I spent most of the night crying until my throat was raw and my head throbbed, cursing Jake Hollander, his ancestors, and any future descendants unlucky enough toshare his DNA. I even dabbled in some half-drunk online voodoo, whispering hexes into the dark and praying his balls shriveled up and fell off.

But mostly? I grieved.

For Eli. For the man who didn’t exist. For the connection I thought was real.

I curl tighter beneath my blanket, but my brain is already spinning, replaying last night like a highlight reel from hell.

"Afraid?" I’d whispered, voice shaking. "Afraid of what?"

"Of losing you."

His voice cracked, and his eyes were wrecked.
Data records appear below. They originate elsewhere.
Pathway: beta-Lactam resistance - Arachnia rubra
KEGG pathway arub01501
Organism: Arachnia rubra (Prokaryotes > Bacteria > Actinomycetota > Arachnia)
Class: Human Diseases > Drug resistance: antimicrobial

[Interactions and regulation (reference wiring, genes placed by orthology)]
beta-Lactam antibiotics inhibits J5A65_06065 [ftsI].
beta-Lactam antibiotics indirectly activates J5A65_11370 [oppD].
J5A65_11370 [oppD] indirectly activates J5A65_11090 [nagZ]/J5A65_11635 [nagZ].

[Genes]
J5A65_11090: hypothetical protein [K01207; EC 3.2.1.52]
J5A65_11635: glycoside hydrolase family 3 protein [K01207; EC 3.2.1.52]
J5A65_11370: ABC transporter ATP-binding protein [K15583]
J5A65_06065: penicillin-binding protein 2 [K03587; EC 3.4.16.4]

And then, “I love you,” he choked out, over and over, like he was falling apart with every word.

And I left anyway.

I press a fist to my mouth, trying to trap the sob clawing its way up my throat. God, why did it sound so real? Why does it still haunt me?

The phone vibrates again, skittering across the nightstand like it’s trying to escape.

I roll over and grab it, wincing. Every muscle screams in protest.

Not the normal ache. Not even the familiar post-flare hangover. This is something deeper, like grief took a sledgehammer to my insides.

I shouldn’t look. I blocked him everywhere, but some pathetic part of me hopes…

No! Stop!

I shove on my glasses and squint at the screen.